Arquitectura y fútbol
Durante siglos, y salvo en culturas como la azteca, la relación fue desigual. Bastaba un descampado. El balón dominaba. Cuando el deporte se masificó, la arquitectura sirvió para poner orden: asientos en gradas y circulaciones separando palcos y general.
Los campos de fútbol eran espacios mastodónticos con escasa relevancia arquitectónica. Tan poca, que cedían ante las inmobiliarias su relativa centralidad para irse a la periferia. Hasta que las cosas cambiaron. ¿Cómo? De la mano de arquitectos que se plantearon qué ocurría en los estadios los 28 días al mes sin partido. Se impulsó la polivalencia de usos. Pero reconvertirlos en zonas comerciales, en museos metafutbolísticos o en escenarios para el rock no salvó la arquitectura de los campos. La salvó pensar que si los museos y los centros comerciales habían sido las catedrales del siglo XX, también ellos podían tener su momento.

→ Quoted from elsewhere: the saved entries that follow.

## Reductive citrate cycle (Arnon-Buchanan cycle) (module M00173, partly present)
1) Acetyl-CoA <=> Pyruvate. Reaction R01196 or R10866. No gene of this genome is placed on this step.
2) Pyruvate <=> Phosphoenolpyruvate. ATP + Pyruvate + H2O <=> AMP + Phosphoenolpyruvate + Orthophosphate (R00199, EC 2.7.9.2). Catalysed by pyruvate, water dikinase: ppsA (JHS3_11350).
3) Phosphoenolpyruvate <=> Oxaloacetate. Orthophosphate + Oxaloacetate <=> H2O + Phosphoenolpyruvate + CO2 (R00345, EC 4.1.1.31). Catalysed by phosphoenolpyruvate carboxylase: ppc (JHS3_21620).
4) Oxaloacetate <=> (S)-Malate. Reaction R00342 (mdh), as in step 10 of module M00009.
5) (S)-Malate <=> Fumarate. Reaction R01082 (JHS3_12140, fumC), as in step 9 of module M00009.
6) Fumarate <=> Succinate. Reaction R02164 (JHS3_07950, sdhB, sdhC, sdhD), as in step 8 of module M00009.
7) Succinate <=> Succinyl-CoA. Reaction R00405 (JHS3_08030, sucC), as in step 7 of module M00009.
8) Succinyl-CoA <=> 2-Oxoglutarate. Reaction R01197. No gene of this genome is placed on this step.
9) 2-Oxoglutarate <=> Isocitrate. Reaction R00267 (icd), as in step 3 of module M00009.
10) Isocitrate <=> cis-Aconitate. Reaction R01900 (acnB, rpfA), as in step 2 of module M00009.
11) cis-Aconitate <=> Citrate. Reaction R01325 (acnB, rpfA), as in step 2 of module M00009.
12) Citrate <=> (3S)-Citryl-CoA. Reaction R01322. No gene of this genome is placed on this step.
13) (3S)-Citryl-CoA <=> Oxaloacetate + Acetyl-CoA. Reaction R00354. No gene of this genome is placed on this step.

## Riboflavin biosynthesis, plants and bacteria, GTP => riboflavin/FMN/FAD (module M00125, partly present)
1) GTP <=> 2,5-Diamino-6-(5-phospho-D-ribosylamino)pyrimidin-4(3H)-one. GTP + 4 H2O <=> Formate + 2,5-Diamino-6-(5-phospho-D-ribosylamino)pyrimidin-4(3H)-one + 2 Orthophosphate (R00425, EC 3.5.4.25). Catalysed by GTP cyclohydrolase II: JHS3_17420; 3,4-dihydroxy 2-butanone 4-phosphate synthase / GTP cyclohydrolase II: ribB_1 (JHS3_07790).
2) 2,5-Diamino-6-(5-phospho-D-ribosylamino)pyrimidin-4(3H)-one <=> 5-Amino-6-(5'-phosphoribosylamino)uracil. 2,5-Diamino-6-(5-phospho-D-ribosylamino)pyrimidin-4(3H)-one + H2O <=> 5-Amino-6-(5'-phosphoribosylamino)uracil + Ammonia (R03459, EC 3.5.4.26). Catalysed by diaminohydroxyphosphoribosylaminopyrimidine deaminase / 5-amino-6-(5-phosphoribosylamino)uracil reductase: ribD (JHS3_07760).
3) 5-Amino-6-(5'-phosphoribosylamino)uracil <=> 5-Amino-6-(5'-phospho-D-ribitylamino)uracil. 5-Amino-6-(5'-phospho-D-ribitylamino)uracil + NADP+ <=> 5-Amino-6-(5'-phosphoribosylamino)uracil + NADPH + H+ (R03458, EC 1.1.1.193). Catalysed by diaminohydroxyphosphoribosylaminopyrimidine deaminase / 5-amino-6-(5-phosphoribosylamino)uracil reductase: ribD.
4) 5-Amino-6-(5'-phospho-D-ribitylamino)uracil <=> 5-Amino-6-(1-D-ribitylamino)uracil. Reaction R07280. No gene of this genome is placed on this step.
5) New starting compound: D-Ribulose 5-phosphate <=> L-3,4-Dihydroxybutan-2-one 4-phosphate. D-Ribulose 5-phosphate <=> L-3,4-Dihydroxybutan-2-one 4-phosphate + Formate (R07281, EC 4.1.99.12). Catalysed by 3,4-dihydroxy 2-butanone 4-phosphate synthase: ribB_2 (JHS3_20680); 3,4-dihydroxy 2-butanone 4-phosphate synthase / GTP cyclohydrolase II: ribB_1.
6) 5-Amino-6-(1-D-ribitylamino)uracil + L-3,4-Dihydroxybutan-2-one 4-phosphate <=> 6,7-Dimethyl-8-(D-ribityl)lumazine. 5-Amino-6-(1-D-ribitylamino)uracil + L-3,4-Dihydroxybutan-2-one 4-phosphate <=> 6,7-Dimethyl-8-(D-ribityl)lumazine + 2 H2O + Orthophosphate (R04457, EC 2.5.1.78). Catalysed by 6,7-dimethyl-8-ribityllumazine synthase: ribH (JHS3_07800).
7) 6,7-Dimethyl-8-(D-ribityl)lumazine <=> Riboflavin. 2 6,7-Dimethyl-8-(D-ribityl)lumazine <=> Riboflavin + 5-Amino-6-(1-D-ribitylamino)uracil (R00066, EC 2.5.1.9). Catalysed by riboflavin synthase: ribE (JHS3_07780).
8) Riboflavin <=> FMN. ATP + Riboflavin <=> ADP + FMN (R00549, EC 2.7.1.26). Catalysed by riboflavin kinase / FMN adenylyltransferase: ribF (JHS3_10120).
9) FMN <=> FAD. ATP + FMN <=> Diphosphate + FAD (R00161, EC 2.7.7.2). Catalysed by riboflavin kinase / FMN adenylyltransferase: ribF.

Los suizos Herzog & De Meuron hincharon una burbuja de efte para el pasado mundial en Múnich. Partían con ventaja, la ciudad ya había apostado por los estadios cuando Frei Otto levantó una obra maestra para las Olimpiadas de 1972. Calatrava firmó el olímpico de Atenas y Herzog & De Meuron -que remodelaron el estadio de Basilea para la Eurocopa que termina el domingo- han repetido gesta en Pekín. El resto del mundo ha entendido el mensaje. Para el nuevo San Mamés, que construye ACXT, se barajó a Norman Foster, autor del nuevo Wembley en Londres. Patxi Mangado firmó la Balestera, una gran lámpara para Palencia. Los mejores estadios son así misterios para los ciudadanos o lugares discretos, integrados en el paisaje, como el de García Rubiño en Jaén o el de Artengo y Pastrana en Tenerife. Los buenos arquitectos saben que ante un balón, si uno no es Iker Casillas, es mejor quitarse de en medio.